## What the task requires
Please repeat exactly the lines below from the one containing "pmet_HMR_2359 [cytosol] + 0.000793651 prot_O60427" down to the one containing "5817. (No3) (HMR_2365No3)", both included, and nothing else.

## Excerpted data
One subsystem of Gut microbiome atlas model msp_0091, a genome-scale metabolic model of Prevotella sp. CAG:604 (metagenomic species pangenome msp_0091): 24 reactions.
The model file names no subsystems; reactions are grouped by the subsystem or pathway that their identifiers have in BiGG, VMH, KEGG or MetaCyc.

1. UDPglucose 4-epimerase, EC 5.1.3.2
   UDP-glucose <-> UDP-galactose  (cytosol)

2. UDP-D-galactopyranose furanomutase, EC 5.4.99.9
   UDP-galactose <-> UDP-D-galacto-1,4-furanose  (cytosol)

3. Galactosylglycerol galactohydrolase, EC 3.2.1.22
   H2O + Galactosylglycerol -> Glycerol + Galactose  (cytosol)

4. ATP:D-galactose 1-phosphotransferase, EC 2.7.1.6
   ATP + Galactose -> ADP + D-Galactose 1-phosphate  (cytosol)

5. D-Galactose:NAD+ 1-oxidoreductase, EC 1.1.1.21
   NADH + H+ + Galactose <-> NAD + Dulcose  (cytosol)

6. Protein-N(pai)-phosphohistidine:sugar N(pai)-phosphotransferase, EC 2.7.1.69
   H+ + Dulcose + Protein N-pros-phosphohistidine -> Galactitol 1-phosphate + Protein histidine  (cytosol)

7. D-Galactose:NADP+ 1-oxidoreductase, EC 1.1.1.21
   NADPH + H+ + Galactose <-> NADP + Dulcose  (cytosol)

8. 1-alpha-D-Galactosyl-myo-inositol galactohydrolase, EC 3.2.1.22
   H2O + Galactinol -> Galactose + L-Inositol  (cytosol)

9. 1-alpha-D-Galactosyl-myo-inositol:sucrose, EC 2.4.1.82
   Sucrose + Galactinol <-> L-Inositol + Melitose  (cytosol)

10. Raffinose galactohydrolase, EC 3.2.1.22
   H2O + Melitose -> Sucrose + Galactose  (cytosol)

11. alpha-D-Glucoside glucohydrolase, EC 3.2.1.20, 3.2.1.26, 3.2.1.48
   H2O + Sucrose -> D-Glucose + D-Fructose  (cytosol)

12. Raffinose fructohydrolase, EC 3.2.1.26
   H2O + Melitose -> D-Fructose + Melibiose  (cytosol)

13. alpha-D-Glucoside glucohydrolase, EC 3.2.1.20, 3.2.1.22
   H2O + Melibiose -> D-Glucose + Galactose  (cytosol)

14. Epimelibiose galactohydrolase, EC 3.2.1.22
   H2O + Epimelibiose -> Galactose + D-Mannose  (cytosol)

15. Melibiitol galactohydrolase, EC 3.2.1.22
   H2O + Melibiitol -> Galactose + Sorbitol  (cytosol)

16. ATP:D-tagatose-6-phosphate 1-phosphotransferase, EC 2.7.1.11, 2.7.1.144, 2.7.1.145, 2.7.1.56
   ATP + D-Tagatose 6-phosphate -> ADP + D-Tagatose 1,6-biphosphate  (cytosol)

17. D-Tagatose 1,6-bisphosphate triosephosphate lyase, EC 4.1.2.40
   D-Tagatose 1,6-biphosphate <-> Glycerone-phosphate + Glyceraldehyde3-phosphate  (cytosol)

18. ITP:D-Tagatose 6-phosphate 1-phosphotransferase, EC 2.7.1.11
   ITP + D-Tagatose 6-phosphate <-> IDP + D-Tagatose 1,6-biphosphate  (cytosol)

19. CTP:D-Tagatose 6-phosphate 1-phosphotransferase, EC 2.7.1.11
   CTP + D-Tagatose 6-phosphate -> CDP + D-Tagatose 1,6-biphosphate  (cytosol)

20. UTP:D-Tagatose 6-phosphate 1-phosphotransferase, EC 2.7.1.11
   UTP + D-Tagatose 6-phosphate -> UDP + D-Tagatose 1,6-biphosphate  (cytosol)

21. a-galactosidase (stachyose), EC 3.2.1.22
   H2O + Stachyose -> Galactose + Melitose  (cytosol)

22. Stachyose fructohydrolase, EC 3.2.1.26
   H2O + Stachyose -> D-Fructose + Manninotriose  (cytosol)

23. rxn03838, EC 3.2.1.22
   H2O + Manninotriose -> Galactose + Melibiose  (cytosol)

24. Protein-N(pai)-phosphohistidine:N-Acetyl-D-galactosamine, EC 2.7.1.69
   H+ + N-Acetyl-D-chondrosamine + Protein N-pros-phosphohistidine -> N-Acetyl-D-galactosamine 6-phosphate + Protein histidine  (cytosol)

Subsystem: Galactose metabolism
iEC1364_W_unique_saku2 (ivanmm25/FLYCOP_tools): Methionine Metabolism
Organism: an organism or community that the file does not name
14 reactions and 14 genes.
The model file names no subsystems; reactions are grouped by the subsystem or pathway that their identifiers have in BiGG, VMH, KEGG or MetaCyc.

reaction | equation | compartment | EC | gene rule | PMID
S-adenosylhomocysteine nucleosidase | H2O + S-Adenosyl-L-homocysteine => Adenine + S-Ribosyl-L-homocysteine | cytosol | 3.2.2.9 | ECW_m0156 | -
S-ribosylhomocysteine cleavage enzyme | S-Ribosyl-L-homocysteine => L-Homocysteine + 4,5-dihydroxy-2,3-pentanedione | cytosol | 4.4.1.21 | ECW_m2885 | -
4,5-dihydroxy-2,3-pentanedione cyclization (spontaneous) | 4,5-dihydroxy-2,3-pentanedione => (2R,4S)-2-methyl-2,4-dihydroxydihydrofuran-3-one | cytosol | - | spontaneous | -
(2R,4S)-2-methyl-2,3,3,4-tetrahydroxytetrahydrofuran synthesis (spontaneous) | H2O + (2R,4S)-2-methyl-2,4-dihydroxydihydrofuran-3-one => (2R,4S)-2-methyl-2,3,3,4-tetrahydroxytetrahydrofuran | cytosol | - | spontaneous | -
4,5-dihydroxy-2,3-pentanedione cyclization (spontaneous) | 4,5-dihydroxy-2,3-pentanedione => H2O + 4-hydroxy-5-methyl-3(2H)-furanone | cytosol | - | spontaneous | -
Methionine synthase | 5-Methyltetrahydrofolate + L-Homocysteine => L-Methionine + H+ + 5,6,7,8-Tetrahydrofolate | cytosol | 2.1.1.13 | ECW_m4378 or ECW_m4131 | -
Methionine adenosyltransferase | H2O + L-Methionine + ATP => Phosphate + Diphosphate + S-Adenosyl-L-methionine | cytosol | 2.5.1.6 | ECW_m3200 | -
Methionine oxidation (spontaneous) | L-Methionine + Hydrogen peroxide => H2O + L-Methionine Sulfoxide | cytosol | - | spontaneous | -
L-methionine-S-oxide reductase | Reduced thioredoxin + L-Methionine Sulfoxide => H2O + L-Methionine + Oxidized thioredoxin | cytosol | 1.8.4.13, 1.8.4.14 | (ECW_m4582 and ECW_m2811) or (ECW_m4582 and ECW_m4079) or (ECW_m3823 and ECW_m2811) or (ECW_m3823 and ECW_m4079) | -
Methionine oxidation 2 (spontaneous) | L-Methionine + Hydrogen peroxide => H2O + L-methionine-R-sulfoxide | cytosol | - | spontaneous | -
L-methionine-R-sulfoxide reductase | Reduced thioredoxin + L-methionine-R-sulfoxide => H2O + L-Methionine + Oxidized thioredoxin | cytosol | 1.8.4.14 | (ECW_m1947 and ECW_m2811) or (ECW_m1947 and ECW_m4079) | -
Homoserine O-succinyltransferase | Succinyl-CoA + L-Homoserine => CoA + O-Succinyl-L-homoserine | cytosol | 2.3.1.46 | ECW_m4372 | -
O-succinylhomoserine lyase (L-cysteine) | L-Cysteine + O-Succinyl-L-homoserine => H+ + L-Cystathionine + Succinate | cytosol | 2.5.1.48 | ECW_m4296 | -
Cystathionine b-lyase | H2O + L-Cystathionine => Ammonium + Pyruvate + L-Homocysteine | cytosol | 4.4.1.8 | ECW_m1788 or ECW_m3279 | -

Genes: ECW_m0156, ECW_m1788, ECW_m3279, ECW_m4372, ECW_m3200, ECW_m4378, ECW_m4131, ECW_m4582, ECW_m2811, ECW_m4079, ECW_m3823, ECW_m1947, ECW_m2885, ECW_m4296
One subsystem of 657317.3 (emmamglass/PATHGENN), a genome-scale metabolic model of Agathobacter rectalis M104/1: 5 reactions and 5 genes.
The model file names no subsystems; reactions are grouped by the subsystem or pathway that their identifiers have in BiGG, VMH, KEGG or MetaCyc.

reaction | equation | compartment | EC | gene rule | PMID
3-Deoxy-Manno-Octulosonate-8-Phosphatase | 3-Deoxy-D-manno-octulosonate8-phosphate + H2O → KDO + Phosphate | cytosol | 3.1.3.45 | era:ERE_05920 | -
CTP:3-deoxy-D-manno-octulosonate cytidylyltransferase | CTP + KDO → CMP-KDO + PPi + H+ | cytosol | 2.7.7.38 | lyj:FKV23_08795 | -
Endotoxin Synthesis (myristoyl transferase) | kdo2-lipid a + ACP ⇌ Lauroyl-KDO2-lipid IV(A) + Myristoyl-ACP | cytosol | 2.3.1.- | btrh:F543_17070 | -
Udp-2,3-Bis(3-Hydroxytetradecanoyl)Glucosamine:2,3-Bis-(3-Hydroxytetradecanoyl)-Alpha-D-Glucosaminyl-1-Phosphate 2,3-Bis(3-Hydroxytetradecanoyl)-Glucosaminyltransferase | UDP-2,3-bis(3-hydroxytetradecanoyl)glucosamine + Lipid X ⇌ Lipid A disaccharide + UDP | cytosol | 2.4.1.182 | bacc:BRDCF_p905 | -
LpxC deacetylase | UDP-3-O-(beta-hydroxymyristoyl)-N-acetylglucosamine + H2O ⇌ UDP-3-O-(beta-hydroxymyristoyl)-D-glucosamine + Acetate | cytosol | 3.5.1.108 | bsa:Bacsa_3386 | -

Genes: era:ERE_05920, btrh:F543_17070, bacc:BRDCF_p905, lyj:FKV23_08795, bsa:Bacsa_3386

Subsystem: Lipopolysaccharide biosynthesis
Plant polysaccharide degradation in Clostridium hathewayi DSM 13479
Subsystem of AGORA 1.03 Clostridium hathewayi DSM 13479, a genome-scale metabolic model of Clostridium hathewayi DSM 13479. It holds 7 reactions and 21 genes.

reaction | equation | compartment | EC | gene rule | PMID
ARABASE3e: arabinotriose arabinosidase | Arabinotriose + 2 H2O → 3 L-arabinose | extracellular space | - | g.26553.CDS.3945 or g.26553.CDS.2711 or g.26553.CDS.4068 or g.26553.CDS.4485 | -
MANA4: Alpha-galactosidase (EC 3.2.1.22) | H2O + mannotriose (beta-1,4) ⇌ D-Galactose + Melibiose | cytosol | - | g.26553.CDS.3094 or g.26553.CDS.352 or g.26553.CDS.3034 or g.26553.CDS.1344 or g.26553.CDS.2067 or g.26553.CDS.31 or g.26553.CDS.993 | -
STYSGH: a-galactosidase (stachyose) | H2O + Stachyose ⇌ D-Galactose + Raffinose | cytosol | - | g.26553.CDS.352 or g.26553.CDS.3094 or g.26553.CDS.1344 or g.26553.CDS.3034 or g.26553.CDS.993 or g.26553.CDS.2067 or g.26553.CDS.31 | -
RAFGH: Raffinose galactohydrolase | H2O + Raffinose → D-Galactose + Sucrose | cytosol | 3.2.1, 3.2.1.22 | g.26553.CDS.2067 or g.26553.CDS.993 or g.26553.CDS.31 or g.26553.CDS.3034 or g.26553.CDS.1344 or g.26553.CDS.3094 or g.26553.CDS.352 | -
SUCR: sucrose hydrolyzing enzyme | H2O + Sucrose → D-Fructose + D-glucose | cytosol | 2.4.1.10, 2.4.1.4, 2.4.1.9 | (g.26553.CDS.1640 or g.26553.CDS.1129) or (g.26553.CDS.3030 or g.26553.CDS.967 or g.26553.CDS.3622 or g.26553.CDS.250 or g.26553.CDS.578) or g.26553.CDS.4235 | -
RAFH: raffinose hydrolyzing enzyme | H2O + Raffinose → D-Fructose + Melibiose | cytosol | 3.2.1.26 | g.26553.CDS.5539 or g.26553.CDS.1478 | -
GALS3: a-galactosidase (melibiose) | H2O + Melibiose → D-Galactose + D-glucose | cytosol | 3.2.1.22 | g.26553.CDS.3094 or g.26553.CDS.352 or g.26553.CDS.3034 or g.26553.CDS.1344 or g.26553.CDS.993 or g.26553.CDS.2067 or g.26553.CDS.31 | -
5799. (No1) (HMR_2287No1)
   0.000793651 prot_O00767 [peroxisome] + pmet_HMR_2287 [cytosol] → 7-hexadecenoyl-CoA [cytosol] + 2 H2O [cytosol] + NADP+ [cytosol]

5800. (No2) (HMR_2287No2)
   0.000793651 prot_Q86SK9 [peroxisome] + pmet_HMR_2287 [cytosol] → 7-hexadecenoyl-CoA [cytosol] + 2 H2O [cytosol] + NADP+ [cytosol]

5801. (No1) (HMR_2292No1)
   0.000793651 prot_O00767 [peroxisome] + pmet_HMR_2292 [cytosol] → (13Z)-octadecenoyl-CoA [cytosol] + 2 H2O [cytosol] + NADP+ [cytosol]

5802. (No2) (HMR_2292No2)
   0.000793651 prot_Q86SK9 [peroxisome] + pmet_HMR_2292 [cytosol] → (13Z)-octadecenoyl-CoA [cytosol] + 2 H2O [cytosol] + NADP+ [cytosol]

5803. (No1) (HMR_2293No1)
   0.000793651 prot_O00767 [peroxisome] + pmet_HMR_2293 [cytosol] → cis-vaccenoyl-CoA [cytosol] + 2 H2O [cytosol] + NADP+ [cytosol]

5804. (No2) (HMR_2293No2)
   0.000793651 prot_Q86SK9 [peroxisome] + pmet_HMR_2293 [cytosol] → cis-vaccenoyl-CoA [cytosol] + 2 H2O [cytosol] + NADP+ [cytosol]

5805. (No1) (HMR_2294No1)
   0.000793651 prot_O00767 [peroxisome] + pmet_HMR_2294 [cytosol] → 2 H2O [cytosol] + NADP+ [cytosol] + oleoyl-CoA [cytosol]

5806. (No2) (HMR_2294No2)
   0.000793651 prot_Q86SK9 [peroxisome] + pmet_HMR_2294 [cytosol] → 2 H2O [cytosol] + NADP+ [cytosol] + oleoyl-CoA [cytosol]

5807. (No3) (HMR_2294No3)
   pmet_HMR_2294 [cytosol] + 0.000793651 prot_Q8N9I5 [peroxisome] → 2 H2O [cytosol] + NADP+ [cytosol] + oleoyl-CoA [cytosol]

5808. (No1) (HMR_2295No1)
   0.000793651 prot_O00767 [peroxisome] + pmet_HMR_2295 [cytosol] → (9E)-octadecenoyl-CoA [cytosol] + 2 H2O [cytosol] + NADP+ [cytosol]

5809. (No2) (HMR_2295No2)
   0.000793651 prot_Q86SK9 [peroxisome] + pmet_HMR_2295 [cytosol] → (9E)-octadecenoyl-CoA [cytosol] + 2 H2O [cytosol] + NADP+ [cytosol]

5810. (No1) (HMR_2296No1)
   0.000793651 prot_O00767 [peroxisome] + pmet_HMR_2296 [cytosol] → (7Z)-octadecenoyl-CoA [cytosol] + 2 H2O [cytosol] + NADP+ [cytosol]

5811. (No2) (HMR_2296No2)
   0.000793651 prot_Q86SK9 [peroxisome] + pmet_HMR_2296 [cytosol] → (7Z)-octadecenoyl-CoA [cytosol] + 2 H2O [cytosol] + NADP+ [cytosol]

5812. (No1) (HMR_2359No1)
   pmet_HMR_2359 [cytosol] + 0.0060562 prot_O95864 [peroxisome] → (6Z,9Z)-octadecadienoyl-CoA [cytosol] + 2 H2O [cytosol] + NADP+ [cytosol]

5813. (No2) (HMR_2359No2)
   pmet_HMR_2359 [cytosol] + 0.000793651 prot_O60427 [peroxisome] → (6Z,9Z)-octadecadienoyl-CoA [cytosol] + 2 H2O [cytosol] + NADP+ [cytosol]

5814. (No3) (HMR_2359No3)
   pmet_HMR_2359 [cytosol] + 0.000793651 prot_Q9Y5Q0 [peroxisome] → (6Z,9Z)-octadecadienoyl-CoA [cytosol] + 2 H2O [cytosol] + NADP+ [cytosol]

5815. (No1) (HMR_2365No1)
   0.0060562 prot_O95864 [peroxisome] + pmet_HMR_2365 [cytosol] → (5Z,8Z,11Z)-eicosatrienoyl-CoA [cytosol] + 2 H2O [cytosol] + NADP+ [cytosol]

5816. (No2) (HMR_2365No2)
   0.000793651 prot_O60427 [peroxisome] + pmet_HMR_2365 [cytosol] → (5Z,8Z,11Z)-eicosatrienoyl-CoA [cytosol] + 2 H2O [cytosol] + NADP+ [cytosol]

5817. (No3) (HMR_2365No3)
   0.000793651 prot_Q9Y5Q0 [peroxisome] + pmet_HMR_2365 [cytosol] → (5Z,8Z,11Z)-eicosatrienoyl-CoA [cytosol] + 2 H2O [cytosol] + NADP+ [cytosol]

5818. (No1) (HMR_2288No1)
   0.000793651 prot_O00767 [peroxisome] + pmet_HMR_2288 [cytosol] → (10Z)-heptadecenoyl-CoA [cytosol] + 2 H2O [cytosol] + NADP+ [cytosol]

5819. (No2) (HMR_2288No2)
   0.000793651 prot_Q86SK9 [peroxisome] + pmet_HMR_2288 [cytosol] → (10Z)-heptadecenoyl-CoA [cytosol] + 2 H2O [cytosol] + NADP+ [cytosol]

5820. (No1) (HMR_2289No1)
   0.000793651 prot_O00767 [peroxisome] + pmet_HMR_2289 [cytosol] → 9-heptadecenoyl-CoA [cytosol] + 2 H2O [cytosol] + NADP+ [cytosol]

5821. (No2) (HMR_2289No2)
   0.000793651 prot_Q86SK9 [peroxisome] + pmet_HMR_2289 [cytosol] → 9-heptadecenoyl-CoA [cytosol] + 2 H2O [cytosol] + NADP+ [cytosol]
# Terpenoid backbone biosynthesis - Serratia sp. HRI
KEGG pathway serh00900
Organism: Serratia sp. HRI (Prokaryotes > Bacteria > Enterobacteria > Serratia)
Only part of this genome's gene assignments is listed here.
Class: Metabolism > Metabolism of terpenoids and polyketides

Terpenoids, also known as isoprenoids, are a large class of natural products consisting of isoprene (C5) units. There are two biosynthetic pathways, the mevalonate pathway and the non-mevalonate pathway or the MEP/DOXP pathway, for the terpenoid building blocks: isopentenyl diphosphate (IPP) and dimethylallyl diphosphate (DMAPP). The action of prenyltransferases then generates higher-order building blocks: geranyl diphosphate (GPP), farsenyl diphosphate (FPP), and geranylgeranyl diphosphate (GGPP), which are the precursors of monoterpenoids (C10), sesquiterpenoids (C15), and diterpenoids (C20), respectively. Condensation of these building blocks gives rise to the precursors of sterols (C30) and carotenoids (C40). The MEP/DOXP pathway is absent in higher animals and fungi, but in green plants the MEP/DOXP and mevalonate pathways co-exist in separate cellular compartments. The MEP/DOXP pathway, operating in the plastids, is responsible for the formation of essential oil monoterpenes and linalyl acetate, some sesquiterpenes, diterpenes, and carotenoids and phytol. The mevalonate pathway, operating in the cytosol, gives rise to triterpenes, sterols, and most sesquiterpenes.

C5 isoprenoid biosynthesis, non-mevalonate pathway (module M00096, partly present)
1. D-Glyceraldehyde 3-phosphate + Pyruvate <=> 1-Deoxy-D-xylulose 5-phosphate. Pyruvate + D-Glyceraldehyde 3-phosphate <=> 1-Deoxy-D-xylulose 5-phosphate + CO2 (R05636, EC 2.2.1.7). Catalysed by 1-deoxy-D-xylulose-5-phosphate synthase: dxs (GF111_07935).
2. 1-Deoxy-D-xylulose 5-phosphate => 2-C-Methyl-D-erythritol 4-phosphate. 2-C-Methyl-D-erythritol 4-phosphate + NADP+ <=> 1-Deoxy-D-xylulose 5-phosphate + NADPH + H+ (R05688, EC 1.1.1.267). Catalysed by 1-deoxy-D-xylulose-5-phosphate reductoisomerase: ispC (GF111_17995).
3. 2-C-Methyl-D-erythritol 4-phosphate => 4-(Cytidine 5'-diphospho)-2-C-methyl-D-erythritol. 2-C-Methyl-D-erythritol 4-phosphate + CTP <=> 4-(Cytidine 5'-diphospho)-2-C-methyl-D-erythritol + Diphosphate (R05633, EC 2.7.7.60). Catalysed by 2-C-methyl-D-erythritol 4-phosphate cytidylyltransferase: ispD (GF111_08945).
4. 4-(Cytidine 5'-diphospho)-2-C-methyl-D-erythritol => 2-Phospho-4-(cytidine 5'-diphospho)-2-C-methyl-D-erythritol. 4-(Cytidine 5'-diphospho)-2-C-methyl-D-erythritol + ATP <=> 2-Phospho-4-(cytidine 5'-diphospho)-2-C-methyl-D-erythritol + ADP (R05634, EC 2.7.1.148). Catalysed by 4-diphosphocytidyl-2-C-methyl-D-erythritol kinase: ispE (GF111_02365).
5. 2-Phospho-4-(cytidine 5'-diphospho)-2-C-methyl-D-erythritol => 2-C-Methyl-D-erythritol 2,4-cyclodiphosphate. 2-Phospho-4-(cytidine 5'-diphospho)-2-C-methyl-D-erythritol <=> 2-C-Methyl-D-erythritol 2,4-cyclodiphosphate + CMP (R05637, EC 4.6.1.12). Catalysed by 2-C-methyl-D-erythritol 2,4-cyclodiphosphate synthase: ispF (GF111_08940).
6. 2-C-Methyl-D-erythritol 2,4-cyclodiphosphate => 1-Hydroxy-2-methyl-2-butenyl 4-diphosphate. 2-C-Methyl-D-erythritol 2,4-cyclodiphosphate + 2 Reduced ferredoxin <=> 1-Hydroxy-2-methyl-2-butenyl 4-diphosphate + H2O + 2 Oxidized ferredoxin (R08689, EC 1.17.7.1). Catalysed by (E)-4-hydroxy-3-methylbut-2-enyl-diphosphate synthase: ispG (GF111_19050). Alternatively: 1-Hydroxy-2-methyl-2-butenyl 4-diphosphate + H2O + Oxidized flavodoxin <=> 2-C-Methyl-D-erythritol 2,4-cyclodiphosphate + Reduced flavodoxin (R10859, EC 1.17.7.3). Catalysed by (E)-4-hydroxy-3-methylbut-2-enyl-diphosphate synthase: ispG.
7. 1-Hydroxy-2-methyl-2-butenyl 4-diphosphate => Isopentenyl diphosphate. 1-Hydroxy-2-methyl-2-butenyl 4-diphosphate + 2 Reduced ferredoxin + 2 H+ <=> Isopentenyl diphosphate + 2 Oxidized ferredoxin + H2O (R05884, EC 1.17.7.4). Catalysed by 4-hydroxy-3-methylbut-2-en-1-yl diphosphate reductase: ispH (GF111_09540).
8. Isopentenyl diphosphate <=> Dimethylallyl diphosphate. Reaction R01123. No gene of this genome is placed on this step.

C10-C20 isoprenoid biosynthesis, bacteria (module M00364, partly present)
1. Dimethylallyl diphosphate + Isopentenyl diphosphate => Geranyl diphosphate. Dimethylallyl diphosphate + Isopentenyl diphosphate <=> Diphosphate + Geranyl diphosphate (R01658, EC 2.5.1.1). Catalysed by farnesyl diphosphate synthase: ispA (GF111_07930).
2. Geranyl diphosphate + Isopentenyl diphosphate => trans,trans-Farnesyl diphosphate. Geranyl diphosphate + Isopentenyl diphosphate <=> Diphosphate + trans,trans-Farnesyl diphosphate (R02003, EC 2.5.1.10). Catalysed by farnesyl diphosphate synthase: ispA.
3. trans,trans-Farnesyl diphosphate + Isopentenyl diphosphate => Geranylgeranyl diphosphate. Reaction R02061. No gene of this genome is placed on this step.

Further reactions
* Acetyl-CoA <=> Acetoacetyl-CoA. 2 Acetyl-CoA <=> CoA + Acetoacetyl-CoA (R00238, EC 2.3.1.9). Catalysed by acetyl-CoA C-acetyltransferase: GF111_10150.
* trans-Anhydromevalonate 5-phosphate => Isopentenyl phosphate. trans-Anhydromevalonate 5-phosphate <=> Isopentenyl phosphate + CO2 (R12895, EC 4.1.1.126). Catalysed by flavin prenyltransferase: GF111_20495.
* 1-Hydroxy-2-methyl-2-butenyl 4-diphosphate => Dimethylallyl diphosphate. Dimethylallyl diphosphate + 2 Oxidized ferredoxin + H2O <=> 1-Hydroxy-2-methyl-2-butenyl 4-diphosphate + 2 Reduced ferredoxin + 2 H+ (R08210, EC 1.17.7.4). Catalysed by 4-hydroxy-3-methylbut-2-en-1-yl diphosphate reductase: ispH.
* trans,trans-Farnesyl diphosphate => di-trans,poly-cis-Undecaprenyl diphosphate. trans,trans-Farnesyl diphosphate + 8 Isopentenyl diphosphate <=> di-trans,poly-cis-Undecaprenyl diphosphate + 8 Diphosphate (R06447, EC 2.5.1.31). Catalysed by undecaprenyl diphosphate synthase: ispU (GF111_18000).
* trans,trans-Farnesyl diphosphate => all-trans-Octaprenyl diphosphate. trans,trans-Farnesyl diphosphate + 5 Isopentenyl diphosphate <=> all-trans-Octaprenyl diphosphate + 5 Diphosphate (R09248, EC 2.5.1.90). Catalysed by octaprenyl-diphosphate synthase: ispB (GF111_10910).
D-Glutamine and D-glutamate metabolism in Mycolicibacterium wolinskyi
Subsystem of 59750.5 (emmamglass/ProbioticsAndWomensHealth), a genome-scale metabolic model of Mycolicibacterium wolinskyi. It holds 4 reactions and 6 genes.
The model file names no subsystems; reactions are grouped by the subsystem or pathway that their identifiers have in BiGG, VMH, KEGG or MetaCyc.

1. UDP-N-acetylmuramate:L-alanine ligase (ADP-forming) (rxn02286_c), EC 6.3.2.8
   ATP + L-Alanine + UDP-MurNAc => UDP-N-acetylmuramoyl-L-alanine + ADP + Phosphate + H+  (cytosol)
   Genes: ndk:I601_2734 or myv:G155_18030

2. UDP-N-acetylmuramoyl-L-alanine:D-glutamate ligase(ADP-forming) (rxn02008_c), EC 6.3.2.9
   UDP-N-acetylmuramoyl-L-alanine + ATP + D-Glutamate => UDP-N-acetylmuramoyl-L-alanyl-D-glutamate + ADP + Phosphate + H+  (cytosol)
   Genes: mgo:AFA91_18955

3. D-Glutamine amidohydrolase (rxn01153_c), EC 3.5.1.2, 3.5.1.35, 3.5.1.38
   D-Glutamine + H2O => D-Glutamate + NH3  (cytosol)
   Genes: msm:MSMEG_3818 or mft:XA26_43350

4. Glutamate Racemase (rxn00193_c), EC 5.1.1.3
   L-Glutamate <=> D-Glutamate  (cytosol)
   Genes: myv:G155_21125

## Expected answer
   pmet_HMR_2359 [cytosol] + 0.000793651 prot_O60427 [peroxisome] → (6Z,9Z)-octadecadienoyl-CoA [cytosol] + 2 H2O [cytosol] + NADP+ [cytosol]

5814. (No3) (HMR_2359No3)
   pmet_HMR_2359 [cytosol] + 0.000793651 prot_Q9Y5Q0 [peroxisome] → (6Z,9Z)-octadecadienoyl-CoA [cytosol] + 2 H2O [cytosol] + NADP+ [cytosol]

5815. (No1) (HMR_2365No1)
   0.0060562 prot_O95864 [peroxisome] + pmet_HMR_2365 [cytosol] → (5Z,8Z,11Z)-eicosatrienoyl-CoA [cytosol] + 2 H2O [cytosol] + NADP+ [cytosol]

5816. (No2) (HMR_2365No2)
   0.000793651 prot_O60427 [peroxisome] + pmet_HMR_2365 [cytosol] → (5Z,8Z,11Z)-eicosatrienoyl-CoA [cytosol] + 2 H2O [cytosol] + NADP+ [cytosol]

5817. (No3) (HMR_2365No3)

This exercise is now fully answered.